Başka bir figür konuştu.
“Bir iç öğrenci mi? Bu kabul edilebilir.”
“Eğer dört parça parlaklığa ulaşmış olsaydı, çekirdek öğrenci olabilirdi.”
“Ne yazık.”
“Gelecekte dövüş sanatlarının dördüncü mertebesine ulaşma potansiyeli olan bir iç öğrenci hâlâ iyidir.”
Biraz tartıştıktan sonra bir karara vardılar.
Sıradaki.
Dövüş yetenekleri teker teker Dövüş Atasının ilahi ışıltısını deneyimledi.
Sonunda, üçü Savaş Tapınağı’nın iç müridi olarak kabul edildi, biri çekirdek öğrenci oldu ve altısı sıradan öğrenci oldu.
Bununla birlikte.
Savaş Atası’nın ilahi ışıltısı sona erdi.
Bunu deneyimlemek için sırada bekleyen diğerlerine gelince? Onlar çoğunlukla bağlantıları aracılığıyla gelen ve yetenekleri Savaş Tapınağı’na katılma kriterlerini karşılamayan kişilerdi.
Ancak, Savaş Atası’nın ilahi ışıltısı eşsizdi; dövüş yeteneği olmayanlar bile bundan faydalanabilirdi.
İlahi ışıltıyı deneyimlemenin önünde hiçbir engel yoktu; ölümsüz uygulayıcılar bile bunu deneyimleyebilirdi.
“Sıra bende, sıra bende.”
“Önde acele edin; Savaş Atası’nın ilahi ışıltısı sönmek üzere.”
Bağlantılar aracılığıyla gelenler ısrar etmeye başladı.
Dövüş yetenekleri ilahi ışıltıyı yaşarken konuşmaya cesaret edemiyorlardı çünkü tek bir kelime bile onları Dövüş Tapınağından attırabilirdi.
Ancak şimdi, sadece bağlantıları kullananlar kaldığından, sürecin daha hızlı ilerlemesini istediler.
Dağın tepesinin diğer tarafında.
Savaş Tapınağının birkaç yüksek rütbeli üyesi bir süre sabırla izledi.
Sonra ilgilerini kaybettiler.
Dövüş Atası’nın ilahi ışıltısını deneyimlemek için bağlantı kullananlar nadiren bir parçanın üzerinde uyumluluğa sahipti.
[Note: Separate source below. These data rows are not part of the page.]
EC 1.1.1.100, 3-oxoacyl-[acyl-carrier-protein] reductase (SABIO-RK enzyme)
Other names: (3R)-3-hydroxyacyl-[acyl-carrier protein]:NADP+ oxidoreductase; beta-ketoacyl-[acyl-carrier protein](ACP) reductase; beta-ketoacyl acyl carrier protein (ACP) reductase; beta-ketoacyl reductase; beta-ketoacyl thioester reductase; beta-ketoacyl-ACP reductase; beta-ketoacyl-acyl carrier protein reductase; 3-ketoacyl acyl carrier protein reductase; NADPH-specific 3-oxoacyl-[acylcarrier protein]reductase; 3-oxoacyl-[ACP]reductase; (3R)-3-hydroxyacyl-[acyl-carrier-protein]:NADP+ oxidoreductase
Class: Oxidoreductases > Acting on the CH-OH group of donors > With NAD(+) or NADP(+) as acceptor

Reactions measured:
- NADP+ + (3R)-3-Hydroxyacyl-[acyl-carrier protein] <-> H+ + NADPH + 3-Oxoacyl-[acyl-carrier protein]
- NADP+ + (3R)-3-Hydroxybutanoyl-[acyl-carrier protein] <-> H+ + NADPH + Acetoacetyl-[acp]
- NADP+ + (3R)-3-Hydroxydecanoyl-[acyl-carrier protein] <-> H+ + NADPH + 3-Oxodecanoyl-[acp]
- NADP+ + (3R)-3-Hydroxyoctanoyl-[acyl-carrier protein] <-> H+ + NADPH + 3-Oxooctanoyl-[acp]
- NADP+ + (3R)-3-Hydroxypalmitoyl-[acyl-carrier protein] <-> H+ + NADPH + 3-Oxohexadecanoyl-[acp]
- NADP+ + (3R)-3-Hydroxytetradecanoyl-[acyl-carrier protein] <-> H+ + NADPH + 3-Oxotetradecanoyl-[acp]
- NADP+ + (R)-3-Hydroxyhexanoyl-[acp] <-> H+ + NADPH + 3-Oxohexanoyl-[acp]
- NADP+ + (R)-3-Hydroxydodecanoyl-[acp] <-> H+ + NADPH + 3-Oxododecanoyl-[acp]
- NADP+ + 3-Hydroxybutanoyl-CoA <-> H+ + NADPH + Acetoacetyl-CoA
- NADP+ + (R)-3-Hydroxybutanoyl-CoA <-> H+ + NADPH + Acetoacetyl-CoA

“Ata, tüm canlıların dövüş sanatlarını geliştirme yeterliliğine sahip olduğunu söyledi.” Bir figür kendi kendine mırıldandı.
Bu yüzden bağlantıları kullananların ilahi ışıltıyı deneyimlemelerine izin veriyorlardı.
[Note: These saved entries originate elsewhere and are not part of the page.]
EC 4.8.1.2: aliphatic aldoxime dehydratase (BRENDA) (part 2 of 2)

Raedisch, R.; Chmatal, M.; Rucka, L.; Novotny, P.; Petraskova, L.; Halada, P.; Kotik, M.; Patek, M.; Martinkova, L. Overproduction and characterization of the first enzyme of a new aldoxime dehydratase family in Bradyrhizobium sp. (2018), Int. J. Biol. Macromol., 115, 746-753 .
Organisms: Pseudomonas chlororaphis, Pseudomonas chlororaphis B23
Protein: oxdA (Q7WSJ4) [Pseudomonas chlororaphis, Pseudomonas chlororaphis B23]
Natural substrates and products: an aliphatic aldoxime -> an aliphatic nitrile + H2O [Pseudomonas chlororaphis, Pseudomonas chlororaphis B23]
Names used: OxdA [Pseudomonas chlororaphis]

Yamada, M.; Hashimoto, Y.; Kumano, T.; Tsujimura, S.; Kobayashi, M. New function of aldoxime dehydratase Redox catalysis and the formation of an unexpected product (2017), PLoS ONE, 12, e0175846 .
Organisms: Pseudomonas chlororaphis
Protein: oxdA (Q7WSJ4)
Substrates and products: enzyme additionally shows catalase activity, reaction of EC 1.11.1.6, and peroxidase activity
Variants: H320D (mutant shows increased catalase and peroxidase activity. The kcat value for H2O2 is 30times higher than that of wild-type, and the peroxidase activity is dozens of times higher)
Application: synthesis (mutant H320D converts 1-methoxynaphthalene in a peroxidase reaction to 1-methoxy-2-naphtalenol, i.e. Russig's blue)

Betke, T.; Higuchi, J.; Rommelmann, P.; Oike, K.; Nomura, T.; Kato, Y.; Asano, Y.; Groeger, H. biocatalytic synthesis of nitriles through dehydration of aldoximes The substrate scope of aldoxime dehydratases (2018), ChemBioChem, 19, 768-779 .
Organisms: Pseudomonas chlororaphis, Pseudomonas chlororaphis B23
Substrates and products: (1E)-2-(1,3-benzodioxol-5-yl)-N-hydroxypropan-1-imine -> (2S)-2-(1,3-benzodioxol-5-yl)propanenitrile + H2O (17% conversion, 56% ee (S)) [Pseudomonas chlororaphis, Pseudomonas chlororaphis B23]; (1E)-N-hydroxy-2,6-dimethylhept-5-en-1-imine -> (2S)-2,6-dimethylhept-5-en-1-imine + H2O (38% conversion, 43% ee (+)) [Pseudomonas chlororaphis, Pseudomonas chlororaphis B23]; (1E)-N-hydroxy-2-(thiophen-2-yl)propan-1-imine -> (2R)-2-(thiophen-2-yl)propanenitrile + H2O (18% conversion, 35% ee (-)) [Pseudomonas chlororaphis, Pseudomonas chlororaphis B23]; (1E)-N-hydroxy-2-phenylpropan-1-imine -> (2S)-2-phenylpropanenitrile + H2O (26% conversion, 91% ee (S)) [Pseudomonas chlororaphis, Pseudomonas chlororaphis B23]; (1E)-N-hydroxybutan-1-imine -> butanenitrile + H2O [Pseudomonas chlororaphis, Pseudomonas chlororaphis B23]; (1E)-N-hydroxyethanimine -> acetonitrile + H2O [Pseudomonas chlororaphis]; (Z)-1-(cyclohex-3-en-1-yl)-N-hydroxymethanimine -> (1S)-cyclohex-3-ene-1-carbonitrile + H2O (54% conversion, 4% ee (+)) [Pseudomonas chlororaphis]
Subunits: homodimer (2 * 40129, calculated from amino acid sequence) [Pseudomonas chlororaphis]
Molecular weight: 76400 Da (gel filtration) [Pseudomonas chlororaphis]
pH optimum: 5.5 [Pseudomonas chlororaphis]
Temperature optimum: 45 °C [Pseudomonas chlororaphis]
pH stability: 6-8 (the enzyme is stable in the pH range 6.0 to 8.0) [Pseudomonas chlororaphis]
Thermal stability: 40 °C (the enzyme is stable at temperatures below 40°C) [Pseudomonas chlororaphis]
Names used: OxdA [Pseudomonas chlororaphis]

Kato, Y.; Yoshida, S.; Xie, S.X.; Asano, Y. Aldoxime dehydratase co-existing with nitrile hydratase and amidase in the iron-type nitrile hydratas(E)-producer Rhodococcus sp. N-771 (2004), J. Biosci. Bioeng., 97, 250-259 .
Organisms: Rhodococcus sp. N-771
Natural substrates and products: an aliphatic aldoxime -> an aliphatic nitrile + H2O (the enzyme preferentially acts on aliphatic-type substrates)
Substrates and products: (E)-4-chlorobenzaldoxime -> ? (0.331% activity in the presence of Na2S compared to (Z)-phenylacetaldehyde oxime); (E)-4-tolualdoxime -> ? (0.488% activity in the presence of Na2S compared to (Z)-phenylacetaldehyde oxime); (E)-benzaldoxime -> ? (1.92% activity in the presence of Na2S compared to (Z)-phenylacetaldehyde oxime); (E)-furfurylaldoxime -> ? (0.504% activity in the presence of Na2S compared to (Z)-phenylacetaldehyde oxime); (E)-pyridine-3-aldoxime -> ? (0.535% activity in the presence of Na2S compared to (Z)-phenylacetaldehyde oxime); (E)-thiophene-2-acetaldoxime -> ? (26.3% activity in the presence of Na2S compared to (Z)-phenylacetaldehyde oxime); (E)-thiophene-2-carboxaldoxime -> ? (3.37% activity in the presence of Na2S compared to (Z)-phenylacetaldehyde oxime); (E/Z)-2-phenylpropionaldoxime -> (E/Z)-2-phenylpropiononitrile + H2O (49.8% activity in the presence of Na2S compared to (Z)-phenylacetaldehyde oxime); (E/Z)-4-phenylbutyraldoxime -> phenylbutyronitrile + H2O (29.1% activity in the presence of Na2S compared to (Z)-phenylacetaldehyde oxime); (E/Z)-cinnamaldehyde oxime -> ? (4.28% activity in the presence of Na2S compared to (Z)-phenylacetaldehyde oxime); (E/Z)-cyclohexanecarboxaldehyde oxime -> ? (157% activity in the presence of Na2S compared to (Z)-phenylacetaldehyde oxime); (E/Z)-indoleacetaldoxime -> indoleacetonitrile + H2O (41.7% activity in the presence of Na2S compared to (Z)-phenylacetaldehyde oxime); (E/Z)-isobutyraldoxime -> ? (89.6% activity in the presence of Na2S compared to (Z)-phenylacetaldehyde oxime); (E/Z)-isocapronaldoxime -> isocapronitrile + H2O (48.7% activity in the presence of Na2S compared to (Z)-phenylacetaldehyde oxime); (E/Z)-isovaleraldoxime -> isovaleronitrile + H2O (120% activity in the presence of Na2S compared to (Z)-phenylacetaldehyde oxime); (E/Z)-mandelaldoxime -> mandeloacetonitrile + H2O (11.7% activity in the presence of Na2S compared to (Z)-phenylacetaldehyde oxime); (E/Z)-n-butyraldoxime -> n-butyronitrile + H2O (100% activity in the presence of Na2S compared to (Z)-phenylacetaldehyde oxime); (E/Z)-n-capronaldoxime -> n-caprononitrile + H2O (85.5% activity in the presence of Na2S compared to (Z)-phenylacetaldehyde oxime); (E/Z)-n-valeraldoxime -> n-valeronitrile + H2O (68.3% activity in the presence of Na2S compared to (Z)-phenylacetaldehyde oxime); (E/Z)-propionaldoxime -> propionitrile + H2O (87.7% activity in the presence of Na2S compared to (Z)-phenylacetaldehyde oxime); (Z)-3-phenylpropionaldoxime -> 3-phenylpropiononitrile (69.6% activity in the presence of Na2S compared to (Z)-phenylacetaldehyde oxime); (Z)-4-chlorophenylacetaldoxime -> 4-chlorophenylacetonitrile + H2O (3.39% activity in the presence of Na2S compared to (Z)-phenylacetaldehyde oxime); (Z)-naphthoacetaldoxime -> naphthoacetonitrile + H2O (2.71% activity in the presence of Na2S compared to (Z)-phenylacetaldehyde oxime); (Z)-phenylacetaldehyde oxime -> phenylacetonitrile + H2O (100% activity in the presence of Na2S); the following compounds are inert as substrates: ((E/Z))-diphenylacetaldoxime, ((E/Z))-4-hydroxyphenylacetaldoxime, (E)-1-naphthoaldoxime, (E)-anisaldoxime, (E)-quinolin(E)-2-carboxaldehyde oxime, (E)-terephthalaldehyde oxime, (E)-isophthalaldehyde oxime, (E)-pyrazinecarboxaldoxime, (E)-indol(E)-3-carboxaldehyde oxime, (Z)-crotonaldoxime, ((E/Z))-methacrylaldoxime, ((E/Z))-O-benzylphenylacetaldehyde oxime, (E)-phenylacetaldehyde oxime hydrazone, ((E/Z))-O-acetyl-phenylacetaldehyde oxime, ((E/Z))-phenylacetone oxime and ((E/Z))-acetophenone oxime
Cofactors: heme b
Metals and ions: Co2+ (the enzyme activity is increased 14fold by 1 mM Co2+); D-cycloserine (the enzyme activity is increased 1.6fold at 0.1 mM D-cycloserine in the presence of Na2S); EDTA (the enzyme activity is increased 2.1fold at 0.1 mM EDTA in the presence of Na2S); Fe2+ (the enzyme activity is increased 23.5fold by 1 mM Fe2+); Fe3+ (the enzyme activity is increased 24.3fold by 1 mM Fe3+); the following metal ions do not inhibit the enzyme activity under any reaction conditions: Li+, B4+, Na+, Mg2+, K+, Ca2+, Mn2+, Ti2+, Cr3+, Rb+, Mo6+, Ag+, Cs+, Ba2+ and Pb2+; Sn2+ (the enzyme activity is increased 3.6fold by 1 mM Sn2+); Tiron (the enzyme activity is increased 7.2fold at 0.1 mM Tiron in the presence of Na2S); Zn2+ (the enzyme activity is increased 2.5fold by 1 mM Zn2+)
Activators (+): 2-mercaptoethanol (the enzyme activity is enhanced 1.8fold by 1 mM); cysteamine (the enzyme activity is enhanced 2.3fold by 1 mM); duroquinone (the enzyme activity is increased 6.7fold in the absence of Na2S); FAD (the enzyme activity is enhanced 3fold by 1 mM); FMN (the enzyme activity is enhanced 7.2fold by 1 mM); L-cysteine (the enzyme activity is enhanced 2.4fold by 1 mM); the activity is not increased by the additions of NaHSO3, Na2SO4, NaHSO4or Na2S2O7. The following coenzymes do not affect the reaction: pantothenate, phosphoenolpyruvate, NaF, pyridoxal, dehydroascorbate, glutathione, glutathione disulfide, NAD(P)(H), D-glucose 6-phosphate, glutathione disulfide, dehydroascorbic acid, CoA-SH, AXP, GXP, and IXP; Na2S (the enzyme activity is enhanced 4.5fold by 1 mM); Na2S2O4 (the enzyme activity is enhanced 2.3fold by 1 mM); Na2S2O5 (the enzyme activity is enhanced 13.8fold by 1 mM); Na2SO3 (the enzyme activity is enhanced 5.4fold by 1 mM); riboflavin (the enzyme activity is enhanced 3.4fold by 1 mM); thioglycerol (the enzyme activity is enhanced 3.5fold by 1 mM); vitamin K3 (the enzyme activity is increased 23fold in the presence of Na2S)
Inhibitors (-): (E)-benzaldoxime; 2-phenylenediamine (slight inhibition in the absence of Na2S); acetophenone; As3+; Cd2+; Cu+; Cu2+; D-cycloserine (35% inhibition at 0.1 mM in the absence of Na2S); digallol (slight inhibition in the absence of Na2S); EDTA (45% inhibition at 0.1 mM in the absence of Na2S); guaiacol (slight inhibition in the absence of Na2S); Hg2+; not inhibited by hydrazine; phenylacetone; phenylhydrazine; Tiron (55% inhibition at 0.1 mM in the absence of Na2S)
Specific activity: 3.92 µmol/min/mg (after 7.1fold purification, at pH 8.0 and 30°C)
Subunits: homodimer (2 * 39868, calculated from amino acid sequence)
Molecular weight: 80000 Da (gel filtration)
pH optimum: 8
Temperature optimum: 30 °C
Cloning: expressed in Escherichia coli BL21 Star (DE3) cells
Purification: ammonium sulfate precipitation, DEAE column chromatography, butyl-Toyopearl column chromatography and Superdex 200 gel filtration
Names used: OxdRE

Bir dövüş yeteneği olmamanız, Savaş Atası’nın rehberliğinden mahrum kalmanız gerektiği anlamına gelmiyordu.
Aşağıdaki meydanda.
Çok geçmeden Savaş Atası’nın ilahi ışıltısını deneyimleme sırası Lin Yuan’a geldi.
“Evlat, kendini baskı altında hissetme, sadece rahatça deneyimle.” Shen Zhen, Lin Yuan’ı cesaretlendirdi.
“Rahatça deneyimlemek mi?”
Lin Jianping’in ağzı seğirdi. Bu, elde etmek için servetlerinin çoğunu harcadığı bir şanstı.
Ancak Lin Yuan’ı sinirlendirmemek için Lin Jianping yine de, “Annen haklı, üzerinde baskı hissetme,” dedi.
“Anladım.”
Lin Yuan başını salladı ve kapıdan içeri girdi.
Vızıltı.
Yedi heykel zayıf bir ilahi ışıltı yaydı.
Siyah cüppeli yaşlı adam onların yanında durdu.
“Buraya oturun ve hissetmek için gözlerinizi kapatın.” Siyah cüppeli yaşlı adam sakince konuştu, ses tonunda hiçbir dalgalanma yoktu, belli ki bunu sayısız kez söylemişti.
“Buraya oturmak mı?”
Lin Yuan yedi heykele baktı ve kaşları hafifçe çatıldı.
Çünkü bunu nasıl hissedeceği hakkında hiçbir fikri yoktu.
Diğerleri ilahi ışıltıyı gizemlerle dolu bulabilirdi.
Fakat Lin Yuan için ilahi ışıltı yüzyıllar önce oynadığı bir şeydi.
Bir doktora öğrencisinin ilkokul problemlerini çözmesi gibiydi – cevabı bir bakışta görebiliyorlardı, düşünecek ne vardı ki?
“Nasıl hissedilir?”
Lin Yuan bir an düşündü ve yine de sordu.
“Sadece gözlerini kapat ve Dövüş Atası’nın ilahi ışıltısı doğal olarak seninle yankılanacaktır.”
Siyah cüppeli yaşlı adam sabırla açıkladı.
“Pekâlâ o zaman.”
Lin Yuan talimatları izledi ve heykellerin önüne oturdu.
Vızıltı.
Savaş Atası’nın her yerde var olan ilahi ışıltısı Lin Yuan’ı hızla sardı ve onunla rezonansa girmeye başladı.
Ancak.
Bir sonraki an.
Yedi heykel aynı anda durdu.
Savaş Atası’nın her yerde mevcut olan ilahi ışıltısı bile aniden katılaştı.
“Ne?”
Lin Yuan’ın bir an önce bitirmesi gerektiğini ve böylece bir sonraki kişinin gelebileceğini düşünen siyah cüppeli yaşlı adam aniden gözlerini şaşkınlıkla açtı.
Gümbürtü.
İlk duraklamayla birlikte, yedi heykel birlikte ışıltı yaydı, her heykelden on iki parça ışıltı.
Dövüş Atası’nın ilahi ışıltısının telleri, sanki emredilmiş gibi sürekli olarak Lin Yuan’ın etrafında dönerek ayaklarının dibinde birleşti.
“Sen, Savaş Atası’nın hangi ilahi ışıltısını hissettin?”
Siyah cüppeli yaşlı adam titreyerek Lin Yuan’a bir ilah gibi baktı ve içgüdüsel olarak sordu.
“Hangi ilahi parıltı?”
Lin Yuan siyah cüppeli yaşlı adama baktı.
Konuşmadı.
Ben Dövüş Atasıyım.
Hissedilecek hangi ilahi parıltı var?